Criminal charge in child soldier case a milestone in protecting children

NEW YORK, 18 March 2006 -- Friday’s arrest of Thomas Lubanga by the International Criminal Court, on a charge of conscripting and enlisting children and actively using them in hostilities in the Democratic Republic of Congo, sends an important message that the international community will not tolerate the use of children in armed conflict, UNICEF said. It shows the high priority that the international community gives to combating crimes against children.

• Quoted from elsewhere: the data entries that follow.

hsa-miR-3140-5p
Homo sapiens, miRTarBase

Content: experimentally tested microRNA to target interactions; genes are those of the organism named

Weak evidence from HITS-CLIP, PMID 19536157 (7):
- BICD2 (BICD cargo adaptor 2)
- DHODH (dihydroorotate dehydrogenase (quinone))
- GABRB1 (gamma-aminobutyric acid type A receptor subunit beta1)
- MOGAT1 (monoacylglycerol O-acyltransferase 1)
- RAB6B (RAB6B, member RAS oncogene family)
- SCAMP2 (secretory carrier membrane protein 2)
- SIRPB2 (signal regulatory protein beta 2)

Weak evidence from HITS-CLIP, PMID 23313552 (3):
- E2F2 (E2F transcription factor 2)
- GPRC5A (G protein-coupled receptor class C group 5 member A)
- PHTF2 (putative homeodomain transcription factor 2)

Weak evidence from HITS-CLIP, PMID 23824327 (17):
CACNG8, CYLD, ENTHD1, FNBP1L, GATAD1, HID1, KDELR1, LGALS8, NEGR1, OTOG, PANK1, PDE4C, PIP4P2, POU3F3, RANBP2, SMARCC1, TEAD1

Weak evidence from HITS-CLIP, PMID 24906430 (1):
BHLHE40

Weak evidence from HITS-CLIP, PMID 27418678 (2):
MTHFD1, PRELID2

Weak evidence from PAR-CLIP, PMID 20371350 (4):
CLDN12, DLC1, PRR14L, SP1

Weak evidence from PAR-CLIP, PMID 21572407 (1):
SLC39A14

Weak evidence from PAR-CLIP, PMID 22012620 (1):
- SKIL (SKI like proto-oncogene)

Weak evidence from PAR-CLIP, PMID 22100165 (2):
- FPR2 (formyl peptide receptor 2)
- SRP68 (signal recognition particle 68)

Weak evidence from PAR-CLIP, PMID 22291592 (2):
ARL6IP6, FEM1C

Weak evidence from PAR-CLIP, PMID 23446348 (2):
PDPK1 PEX13

Weak evidence from PAR-CLIP, PMID 23592263 (7):
- AKIRIN1 (akirin 1)
- MRPL12 (mitochondrial ribosomal protein L12)
- NRARP (NOTCH regulated ankyrin repeat protein)
- SCD (stearoyl-CoA desaturase)
- SERPINH1 (serpin family H member 1)
- TMEM59 (transmembrane protein 59)
- ZNF740 (zinc finger protein 740)

Weak evidence from PAR-CLIP, PMID 26701625 (2):
ATP6V0E1, VPS35

Weak evidence from PAR-CLIP, PMID 27292025 (1):
GABARAP
One subsystem of Recon 2, a genome-scale metabolic model of Homo sapiens, version 2.04: 869 reactions and 91 genes (part 3 of 5).

reaction | equation | compartment | EC | gene rule | PMID
transport into the mitochondria (carnitine) | Elaidic carnitine [cytosol] → Elaidic carnitine [mitochondrion] | several | - | SLC25A20 | -
carnitine transferase | Coenzyme A + Elaidic carnitine → L-Carnitine + trans-Octadec-2-enoyl-CoA | mitochondrion | - | CPT2 | -
Beta oxidation  fatty acid | 5 Water + 5 Coenzyme A + 5 Nicotinamide adenine dinucleotide + 4 Flavin adenine dinucleotide oxidized + trans-Octadec-2-enoyl-CoA → 5 proton + 5 Nicotinamide adenine dinucleotide - reduced + 5 Acetyl-CoA + 4 Flavin adenine dinucleotide reduced + Octanoyl-CoA (n-C8:0CoA) | mitochondrion | 4.2.1.74 | (ACADS) or (ACADM) | -
carnitine O-palmitoyltransferase | L-Carnitine + Hexacosanoyl-CoA (n-C26:0CoA) → Coenzyme A + hexacosanoyl carnitine | cytosol | 2.3.1.21 | (CPT1B) or (CPT1B) or (CPT1B) or (CPT1C) or (CPT1A) or (CPT1B) | -
transport into the mitochondria (carnitine) | hexacosanoyl carnitine [cytosol] → hexacosanoyl carnitine [mitochondrion] | several | - | SLC25A20 | -
carnitine transferase | Coenzyme A + hexacosanoyl carnitine → L-Carnitine + Hexacosanoyl-CoA (n-C26:0CoA) | mitochondrion | - | CPT2 | -
carnitine fatty-acyl transferase | L-Carnitine + heptadecanoyl coa → Coenzyme A + heptadecanoyl carnitine | cytosol | 2.3.1.21 | (CPT1B) or (CPT1B) or (CPT1A) or (CPT1C) or (CPT1B) | 1988962
heptadecanoate transport into the mitochondria | heptadecanoyl carnitine [cytosol] → heptadecanoyl carnitine [mitochondrion] | several | - | SLC25A20 | 14598172
heptadecanoate transport into the mitochondria | Coenzyme A + heptadecanoyl carnitine → L-Carnitine + heptadecanoyl coa | mitochondrion | - | CPT2 | 11274214, 1528846, 1988962
Beta oxidation of long chain fatty acid (odd chain) | 7 Water + 7 Coenzyme A + 7 Nicotinamide adenine dinucleotide + 7 Flavin adenine dinucleotide oxidized + heptadecanoyl coa → 7 proton + 7 Nicotinamide adenine dinucleotide - reduced + 7 Acetyl-CoA + Propanoyl-CoA + 7 Flavin adenine dinucleotide reduced | mitochondrion | 1.3.99.3 | ACADM | 2565344
RE3190 | Coenzyme A + 3-oxo-(2S)-methylisocapryloyl-CoA ⇌ Propanoyl-CoA + 4-methyl-pentanoyl-CoA | mitochondrion | 2.3.1.16 | (ACAA2) or (HADHB) or (HADHA) | 10407780, 9469587, 9819701
RE3186 | Flavin adenine dinucleotide oxidized + 4-methyl-pentanoyl-CoA ⇌ Flavin adenine dinucleotide reduced + 4-methyl-trans-2-pentenoyl-CoA | mitochondrion | 1.3.99.3 | (ACADM) or (ACADL) or (ACADSB) | 10407780, 9469587, 9819701
Masoprocol
Sus scrofa, Comparative Toxicogenomics Database, MeSH D009637

Interactions in context:
- Masoprocol inhibits the reaction [Ritonavir results in decreased expression of NOS3 mRNA] (PMID 22037733)
- Masoprocol inhibits the reaction [Ritonavir results in decreased expression of NOS3 protein] (PMID 22037733)
# EIF3F (eukaryotic translation initiation factor 3 subunit F)

Organism: Homo sapiens
Source: PhosphoSitePlus regulatory sites

Modified sites with a known effect (2):
- S46 phosphorylation: PAAAPASsSDPAAAA | process: transcription, altered | PMID 12446680
- T119 phosphorylation: GAARVIGtLLGTVDK | domain JAB | function: molecular association, regulation | process: translation, altered; apoptosis, induced | protein binding: eIF3-eta (induced) | PMID 19245811

Protein type: EC 3.4.19.12; Translation; Translation initiation
UniProt: O00303
1-aminocyclopropane-1-carboxylic acid
Homo sapiens, Comparative Toxicogenomics Database, MeSH C023863

Effects on cell and tissue processes:
- [sodium arsenite affects amino acid metabolic process] which results in increased abundance of 1-aminocyclopropane-1-carboxylic acid, in Hep G2 Cells (PMID 38734222)
MNXR155400: Plastid nucleotide transporter (CTP/ATP antiport)

Reaction: CTP (MNXM1103718) [side 1] + ATP (MNXM3) [side 2] = CTP (MNXM1103718) [side 2] + ATP (MNXM3) [side 1]
Mass and charge balanced. Transport between compartments.

The same reaction in each source database:
- BiGG CTPt_h (Plastid nucleotide transporter (CTP/ATP antiport)): ATP C10H12N5O13P3 [cytosol] + CTP C9H12N3O14P3 [chloroplast] = CTP C9H12N3O14P3 [cytosol] + ATP C10H12N5O13P3 [chloroplast]
IL-6-type cytokine receptor ligand interactions

Organism: Homo sapiens
Source: Reactome R-HSA-6788467

Part of: Interleukin-6 family signaling

The members involved in (interleukin)-6-type cytokine signalling are the IL-6, IL-11, LIF (leukaemia inhibitory factor), OSM (oncostatin M), ciliary neurotrophic factor (CNTF), cardiotrophin-1 (CTF1) and cardiotrophin-like cytokine factor 1 (CLCF1). Receptors involved in recognition of the IL-6-type cytokines can be subdivided in the non-signalling alpha-receptors (IL6R, IL 11R, and CNTFR) and the signal transducing receptors (gp130, LIFR, and OSMR). The latter associate with JAKs and become tyrosine phosphorylated in response to cytokine stimulation (Heinrich et al. 1998, 2003). IL27 and IL35 belongs to IL12 cytokine family but they share gp130 as a component of signalling receptor, along with IL-6, IL-11, LIF, OSM, CNTF, CTF1 and CLCF1.
PMID: 9716487, 12773095

Steps (the source gives no order; links and order are inferred where one step's product is used by another):

Reaction 1: JAKs bind LIFR
Leukemia inhibitory factor receptor (LIFR) beta and Oncostatin M receptor (OSMR) constitutively associates with the JAK-TYK family of cytoplasmic protein tyrosine kinases in the absence of ligand. Activation of these kinases occur as a result of ligand-induced heterodimerzation of LIFR beta or OSMR with gp130 (Stahl et al. 1994, Hermanns et al. 2000).
Reaction: LIFR [plasma membrane] + JAK1, JAK2, (TYK2) [cytosol] → JAKs:LIFR [plasma membrane]
Where:
  JAK1, JAK2, (TYK2) = any of JAK1, JAK2, TYK2
  JAKs:LIFR = complex of LIFR, JAK1, JAK2, (TYK2)
PMID: 8272873, 10586060
Followed by: step 5, step 2, step 3

Reaction 2: LIF binds LIFR
Leukemia inhibitory factor (LIF), initially named for its ability to cause myeloid leukemic cells to differentiate into macrophages (Gearing et al. 1987) is a member of the interleukin-6 (IL-6)-related cytokines. It possesses overlapping function with other IL-6 family members. The pleiotrophic effects of LIF in many physiological systems include proliferation, differentiation, and cell survival (Hilton 1992, Metcalf 1992). It exerts numerous effects in the nervous system, promote gliogenesis, support neural stem cell (NSC) renewal (Bonni et al. 1997, Hermanson et al. 2002, Pitman et al. 2004) and also been implicated in the expression of various cytokines. LIF exerts its effects by binding to a bipartite membrane receptor complex that consists of the LIF receptor subunit (LIFR) and the glycoprotein (gp)130 subunit and activates STAT3. LIF initially binds LIFR and the LIFR Ig-like domains contributes to LIF binding (Bitard et al. 2003).
Reaction: JAKs:LIFR [plasma membrane] + LIF [extracellular region] → LIF:LIFR:JAKs [plasma membrane]
Where:
  LIF:LIFR:JAKs = complex of JAKs:LIFR, LIF
PMID: 9334309, 3127201, 12601009, 1457124, 1566332, 12410313, 15519241

Reaction 3: CTF1 binds LIFR:JAKs
Cardiotrophin-1 (CTF1/CT-1) is a member of the IL-6 family of cytokines which was originally discovered as a factor which can induce hypertrophy of cardiac myocytes both in vitro and in vivo (Pennica et al. 1995a). Subsequently, CTF1 has been shown to have a wide variety of different effects on cardiac and non cardiac cells including the ability to stimulate the survival of both cardiac and neuronal cells (Latchman 1999). Leukemia inhibitory factor (LIF), CTF1, and oncostatin M (OSM) are four helix bundle cytokines acting through a common heterodimeric receptor composed of gp130 and LIF receptor (LIFR) (Pennica et al. 1995b).
Reaction: JAKs:LIFR [plasma membrane] + CTF1 [extracellular region] → CTF1:LIFR:JAKs [plasma membrane]
Where:
  CTF1:LIFR:JAKs = complex of JAKs:LIFR, CTF1
PMID: 11834704, 10583628, 7738033, 7862649

Reaction 4: gp130:JAKs bind CNTFR
Members of the interleukin-6 (IL-6) cytokines, IL-6, IL-11, leukemia inhibitory factor (LIF), oncostatin M (OSM) cardiotrophin-1 (CT-1) and cardiotrophin-like cytokine (CLC) share one or both of the receptor signal transducing subunits glycoprotein (gp) 130 and LIFR in their respective receptor complexes (Taga et al. 1997). gp130 (also known as CD130) is the central signal transducer of the interleukin-6 (IL6)-related cytokines. It is expressed in almost all organs, including heart, kidney, spleen, liver, lung, placenta, and brain. Mice lacking gp130 gene results in embryonic lethality at day 12.5 (Yoshida et al. 1996). CNTFR alpha bound to CNTFR or CLCF1:CRLF1 complex recruits gp130 by binding to the cytokine-binding domain (CBD) of gp130 (Man et al. 2003).
Reaction: IL6ST:JAK1, JAK2, (TYK2) + CNTF:CNTFR,CRLF1:CLCF1:CNTFR → CNTF:CNTFR,CRLF1:CLCF1:CNTFR:IL6ST:JAK1, JAK2, (TYK2)
Compartment: plasma membrane
Where:
  IL6ST:JAK1, JAK2, (TYK2) = complex of IL6ST, JAK1, JAK2, (TYK2)
  CNTF:CNTFR,CRLF1:CLCF1:CNTFR = any of CNTF:CNTFR, CNTFR:CRLF1:CLCF1
  CNTF:CNTFR = complex of CNTFR, CNTF
  CNTFR:CRLF1:CLCF1 = complex of CNTFR, CRLF1:CLCF1
  CRLF1:CLCF1 = complex of CRLF1, CLCF1
  CNTF:CNTFR,CRLF1:CLCF1:CNTFR:IL6ST:JAK1, JAK2, (TYK2) = complex of IL6ST:JAK1, JAK2, (TYK2), CNTF:CNTFR,CRLF1:CLCF1:CNTFR
PMID: 7852997, 12707266, 9143707, 8552649
Follows, from another pathway: JAK1,JAK2,(TYK2) bind IL6ST (in Activation of STAT3 by cadherin engagement)
Followed by: step 5

Reaction 5: LIFR:JAKs bind gp130:JAKs:CNTFR
The cytokine receptor gp130 is the shared signalling subunit of the interleukin (IL)-6-type cytokines. IL-6 and IL-11 signal through gp130 homodimer whereas leukaemia inhibitory factor (LIF), ciliary neurotrophic factor receptor (CNTFR), Cardiotrophin-like cytokine factor 1 (CLCF1), Cardiotrophin-1 (CT-1) and Oncostatin-M (OSM) exerts its action through a heterodimer of gp130 and the LIF receptor (LIFR) (Heinrich et al. 2003, Giese et al. 2005). LIFR beta structure closely resembles that of gp130 and upon ligand binding forms gp130:LIFR beta heterodimer. Finally CNTFR alpha complexed with this signal transducing heterodimer converts into functional tripartite CNTF receptor and induces phosphorylation of both gp130 and LIFR beta (Davis et al. 1993, Stahl & Yancopoulos 1994). Formation of the tripartite complex then leads to activation of Janus family kinases, JAK1, 2, 3, and TYK2 and phosphorylation of tyrosine residues on the cytoplasmic domain of gp130 (Kass 2011).
Reaction: JAKs:LIFR + CNTF:CNTFR,CRLF1:CLCF1:CNTFR:IL6ST:JAK1, JAK2, (TYK2) → CNTF:CNTFR,CRLF1:CLCF1:CNTFR:gp130:JAKs:LIFR:JAKs
Compartment: plasma membrane
Where:
  CNTF:CNTFR,CRLF1:CLCF1:CNTFR:gp130:JAKs:LIFR:JAKs = complex of JAKs:LIFR, CNTF:CNTFR,CRLF1:CLCF1:CNTFR:IL6ST:JAK1, JAK2, (TYK2)
PMID: 11943154, 8390097, 9238703, 21715184, 16051226

Reaction 6: IL11 binds IL11RA
The Interleukin-11 receptor alpha chain (IL11RA) belongs to the IL6 receptor family. Interleukin-11 (IL11) first interacts with IL11RA with a low affinity (Kd = 10 nM) forming an IL11:IL11RA complex which subsequently interacts with Interleukin-6 receptor beta subunit (IL6ST,gp130) forming a high-affinity (Kd = 300–800 pM) and signal-transducing complex (Yin et al. 1993, Hilton et al. 1994).
Reaction: IL11 [extracellular region] + IL11RA [plasma membrane] → IL11RA:IL11 [plasma membrane]
Where:
  IL11RA:IL11 = complex of IL11, IL11RA
PMID: 9560294, 7670098, 7957045, 8360477
Followed by: step 7

Reaction 7: IL11:IL11RA binds IL6ST:JAK1,JAK2,(TYK2)
Interleukin-11 receptor alpha subunit (IL11RA) binds interleukin-11 (IL11) with low affinity but for high affinity binding and signaling must associate with interleukin-6 receptor beta subunit (IL6ST, gp130).
Reaction: IL11RA:IL11 + IL6ST:JAK1, JAK2, (TYK2) → IL6RA:IL6:IL6RB:JAKs
Compartment: plasma membrane
Where:
  IL6RA:IL6:IL6RB:JAKs = complex of IL11RA:IL11, IL6ST:JAK1, JAK2, (TYK2)
PMID: 7957045, 8637716
TSPYL4 (TSPY-like 4)
Signalling relations curated in SPIKE. Organism: Homo sapiens.

- Upstream: ATM regulates (effect not stated) TSPYL4 by phosphorylation [Matsuoka 2007, PMID 17525332]
- Interacts with: NINL (Y2H) [PMID 16189514]; CELSR3 (Y2H) [PMID 17145710]; CCDC85B (Y2H) [PMID 16189514]
- [the compound affects prostaglandin secretion] which results in increased secretion of Dinoprostone, in Bronchi, Epithelial Cells, Cell Line, Transformed (PMID 31884678)
- [[Air Pollutants results in increased abundance of the compound] which co-treated with lipopolysaccharide, Escherichia coli O111 B4] results in increased protein-containing complex assembly, in THP-1 Cells (PMID 38698414)
- the compound results in decreased protein dephosphorylation, in Lung, Epithelial Cells, Cells, Cultured (PMID 18926838)
- Acetylcysteine inhibits the reaction [[[Vehicle Emissions results in increased abundance of the compound] which results in increased protein import into nucleus] which affects the localization of AHR protein], in Keratinocytes, Cell Line, Cell Nucleus (PMID 31551408)
- [Air Pollutants results in increased abundance of the compound] which results in increased protein import into nucleus, in Turbinates, Fibroblasts, Cells, Cultured (PMID 30758914)
- [Air Pollutants results in increased abundance of the compound] which results in increased protein import into nucleus, in Bronchi, Epithelial Cells, Cell Line (PMID 26419736)
- [[Air Pollutants results in increased abundance of the compound] which results in increased protein import into nucleus] which results in increased import of NFE2L2 protein, in Turbinates, Fibroblasts, Cells, Cultured (PMID 30758914)
- [[Air Pollutants results in increased abundance of the compound] which results in increased protein import into nucleus] which results in increased import of NFE2L2 protein, in Bronchi, Epithelial Cells, Cell Line (PMID 26419736)
- Oleic Acid inhibits the reaction [[the compound affects protein import into nucleus] which results in increased import of AHR protein], in HaCaT Cells (PMID 38456238)
- Oleic Acid inhibits the reaction [[the compound affects protein import into nucleus] which results in increased import of RELA protein], in HaCaT Cells (PMID 38456238)
- the compound affects protein import into nucleus, in Turbinates, Fibroblasts, Cells, Cultured (PMID 29979839)
- the compound affects protein import into nucleus, in HaCaT Cells (PMID 38456238)
- [the compound affects protein import into nucleus] which results in increased import of AHR protein, in HaCaT Cells (PMID 38456238)
- [the compound affects protein import into nucleus] which results in increased import of RELA protein, in HaCaT Cells (PMID 38456238)
- [the compound affects protein import into nucleus] which results in increased transport of NFKB1 protein, in Turbinates, Fibroblasts, Cells, Cultured (PMID 29979839)
- [the compound results in increased abundance of Iron] which results in increased protein import into nucleus, in Bronchi, Epithelial Cells, Cell Line (PMID 26419736)
- [[the compound results in increased abundance of Iron] which results in increased protein import into nucleus] which results in increased import of NFE2L2 protein, in Bronchi, Epithelial Cells, Cell Line (PMID 26419736)
- the compound results in increased protein import into nucleus, in Aorta, Endothelial Cells, Cells, Cultured (PMID 21652769)
- [the compound results in increased protein import into nucleus] which results in increased transport of AHR protein, in Aorta, Endothelial Cells, Cells, Cultured (PMID 21652769)
- Thioctic Acid promotes the reaction [[[Air Pollutants results in increased abundance of the compound] which results in increased protein import into nucleus] which results in increased import of NFE2L2 protein], in Turbinates, Fibroblasts, Cells, Cultured (PMID 30758914)
- [Vehicle Emissions results in increased abundance of the compound] which results in increased protein import into nucleus, in Keratinocytes, Cell Line, Cytosol (PMID 31551408)
- [Vehicle Emissions results in increased abundance of the compound] which results in increased protein import into nucleus, in Foreskin, Epidermis, Keratinocytes, Cells, Cultured, Cytosol (PMID 31551408)
- [[Vehicle Emissions results in increased abundance of the compound] which results in increased protein import into nucleus] which affects the localization of AHR protein, in Keratinocytes, Cell Line, Cell Nucleus (PMID 31551408)
- [[Vehicle Emissions results in increased abundance of the compound] which results in increased protein import into nucleus] which affects the localization of AHR protein, in Foreskin, Epidermis, Keratinocytes, Cells, Cultured, Cell Nucleus (PMID 31551408)
- naringenin inhibits the reaction [[[Vehicle Emissions results in increased abundance of the compound] which results in decreased protein insertion into plasma membrane] which affects the localization of CFTR protein], in Lung, Cell Line, Tumor (PMID 31301536)
- Roflumilast inhibits the reaction [[[Vehicle Emissions results in increased abundance of the compound] which results in decreased protein insertion into plasma membrane] which affects the localization of CFTR protein], in Lung, Cell Line, Tumor (PMID 31301536)
- [Vehicle Emissions results in increased abundance of the compound] which results in decreased protein insertion into plasma membrane, in Lung, Cell Line, Tumor (PMID 31301536)
- [[Vehicle Emissions results in increased abundance of the compound] which results in decreased protein insertion into plasma membrane] which affects the localization of CFTR protein, in Lung, Cell Line, Tumor (PMID 31301536)
- the compound results in increased protein lipidation involved in autophagosome assembly, in Hepatocytes, Cell Line (PMID 29176715)
- the compound results in increased protein oxidation, in Keratinocytes, Cell Line (PMID 29103985)
dimeric urushiol peroxide (cpd25746) in ModelSEED biochemistry

formula C42H58O5, charge 0, mass 658.0; SMILES C\C=C/C=C/C=C/C(CCCCCCCc1cccc(O)c1O)OC(/C=C/C=C/C=C\C)CCCCCCCc1cccc(O)c1O; InChIKey LHTWOCYDZMMOOG-IVXJDZNUSA-N

MetaCyc CPD-9598

Formed in:
- O2 + 2 3-(8'Z,11' E,13' Z-pentadecatrienyl )catechol => 2 H+ + dimeric urushiol peroxide (rxn22025)
- O2 + 2 3-(8'Z,11' E,13' Z-pentadecatrienyl )catechol => H2O + dimeric urushiol peroxide (rxn43210)
Consumed in:
- 2 H2 + 2 dimeric urushiol peroxide => 2 Urushiol III (rxn28424)
MNXR177072: RXN-8107.c

Reaction: (2R,3S,4S)-leucocyanidin = H2O
Not balanced or not checked.
Compounds:
- (2R,3S,4S)-leucocyanidin (MNXM727079; chebi:11412), C15H14O7, charge 0, SMILES OC1=CC(O)=C2C(=C1)O[C@H](C1=CC(O)=C(O)C=C1)[C@@H](O)[C@H]2O
- H2O (WATER; mnx:WATER), H2O, charge 0, SMILES [H]O[H]

The same reaction in each source database:
- ModelSEED rxn24616 (RXN-8107.c): Resivit = H2O
SynGO synapse annotation of Arhgef7
Organism: Rattus norvegicus
Type: Gene Ontology causal activity model
Rationale: Fig.2: "GIT1 Knockdown Alters GABAAR Surface Stability" - GIT1 regulates postsynaptic actin cytsoskeleton, thereby affecting staility of the postsynaptic specialization and GABAR localization. - "GIT1 knockdown neurons exhibited a significant decrease in surface GABAAR and VGAT cluster area compared to control (Figures 2A-2C), suggesting a possible role for GIT1 in maintaining the integrity of inhibitory pre- and postsynaptic domains in neuronal dendrites. Importantly, this effect could be rescued by coexpression of RNAi-resistant human GIT1 (hGIT1; Figures S2E and S2F). GIT1 knockdown also caused a large decrease in gephyrin cluster area (Figures 2D and 2E), suggesting that GIT1 is important for maintaining both GABAAR clusters and the gephyrin scaffold in neurons...Considering its role in other cell types, we hypothesized that GIT1 may be important for localizing F-actin regulatory pathways to inhibitory synapses. Therefore, we sought to determine whether surface GABAARs were sensitive to short-term disruption of the actin cytoskeleton by treating neurons with latrunculin-A, an inhibitor of actin polymerization (Renner et al., 2009). We found that a 30 min application of 3 μM latrunculin-A to neurons caused a significant decrease in surface GABAARs (Figures 2H and 2I), with no effect on extrasynaptic GABAAR populations (Figures S2G and S2H), suggesting that actin polymerization does indeed play an important role in the maintenance of inhibitory synapses. We then asked whether the inhibitory synapse effects we observed upon knockdown of GIT1 were due to altered F-actin regulation. We therefore treated control or GIT1 RNAi-expressing neurons with the F-actin-stabilizing drug, jasplakinolide (Hering et al., 2003), prior to surface biotinylation and western blot analysis (Figure 2J). As predicted, GIT1 RNAi caused a significant loss of surface GABAARs compared to control, which was restored by treatment with jasplakinolide (Figures 2J and 2K). This suggests that the decrease in surface GABAARs observed in GIT1-deficient neurons is caused by impaired F-actin regulation, and points toward a mechanism involving actin-regulatory proteins." Fig.3: "The Rac1 Activator βPIX Is Essential for GABAAR Surface Stability" - "GIT1's primary binding partner βPIX is one such actin-regulatory protein and is a strong candidate to collaborate with GIT1 in mediating actin regulation at inhibitory synapses. To test this hypothesis, we utilized RNAi to βPIX, which caused a significant reduction of βPIX expression levels (Figures S3A and S3B). βPIX knockdown in neurons caused a similar effect to that of GIT1 RNAi, reducing both surface GABAARs and VGAT cluster area (Figures 3A-3C). Surface biotinylation assays revealed the same phenotype, with βPIX knockdown neurons exhibiting reduced surface GABAAR levels compared with control cells (Figures 3D and 3E). We found GIT1 or βPIX knockdown had no effect on AMPA receptor clustering or extrasynaptic δ- containing GABAARs (Figures S3C-S3F), suggesting that this protein complex is important for synaptic GABAAR clustering only. We then sought to determine whether GIT1 and βPIX are important in controlling actin regulation at inhibitory synapses. We treated control neurons with phalloidin to label F-actin and found that ~80% of inhibitory synapses were positive for F-actin. GIT1 and βPIX knockdown caused a significant decrease in the percentage of inhibitory synapses containing F-actin (Figures 3F and 3G), suggesting that GIT1 and βPIX have an important role in controlling F-actin at inhibitory synapses. The effect of βPIX knockdown on surface GABAAR clusters was rescued by RNAi resistant human βPIX (hβPIX) showing the specificity of the RNAi. In contrast, versions of hβPIX that no longer have GEF activity for Rac1 (hβPIX-DN), or that contain a mutation of the βPIX SH3 domain (which is critical for coupling to a downstream effector, PAK [Hoelz et al., 2006]), were unable to rescue βPIX knockdown induced GABAAR declustering (Figures 3H and 3I). This suggests that the ability of βPIX to activate Rac1 and interact with PAK is essential for its role in maintaining inhibitory synapses and supports the idea that there exists a key actin regulatory mechanism controlling inhibitory synapse maintenance.". Experimental description: - "Act 1986. Cultures of cortical and hippocampal neurons were prepared from E18 Sprague-Dawley rat embryos as described..."

Annotated activities:
1. activity of Arhgef7 [RNAi, cell-based assay, confocal microscopy: PMID 25284783]
   part of: postsynaptic actin cytoskeleton organization (occurs in GABA-ergic synapse (part of hippocampal formation)) [PMID 25284783]

Gene products: Arhgef7
Olfr943 (MGI:MGI:3030777)
GO-CAM causal activity model. Organism: Mus musculus.

Annotated activities:
- Or8g26 acts causally upstream of or within G protein-coupled receptor signaling pathway [sequence alignment: PMID 14611657]
- Or8g26 acts causally upstream of or within sensory perception of smell [sequence alignment: PMID 14611657]
- Or8g26 has olfactory receptor activity [sequence alignment: PMID 14611657]
Other statements:
- Or8g26 (located in membrane) [sequence alignment: PMID 14611657]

“It is important to protect children from being recruited and used in armed conflict,” UNICEF Executive Director Ann M. Veneman said. “Wars must never be fought by children. Whether children are forcibly recruited, join armed groups in order to escape poverty or hunger, or enlist to actively support a cause, the first loss is their childhood.”

UNICEF estimates that at any given time, up to 300,000 children globally are being used in armed groups and forces in a variety of roles, including as combatants, cooks, porters, messengers, spies and for sexual purposes.

Lubanga, a Congolese national and alleged founder and leader of the Union des Patriotes Congolais (UPC), was arrested in Kinshasa on Friday and transferred to the International Criminal Court in The Hague as part of the judicial proceedings under the Rome Statute. Entered into force in July 2002, the Rome Statute makes the conscription, enlistment or use of children under 15 in hostilities by national armed forces or armed groups a war crime.

Under the Rome Statute, individuals can be held criminally accountable. Lubanga is the first person to be arrested and transferred to the International Criminal Court since the entry into force of the Rome Statute.

UNICEF has a long history of assisting and protecting children in times of conflict. UNICEF advocates for the national adoption of international legal standards that limit the participation of children in armed conflict, works to secure the release of child soldiers, and supports disarmament, demobilization and reintegration programmes in such countries as Afghanistan, Liberia and Democratic Republic of Congo.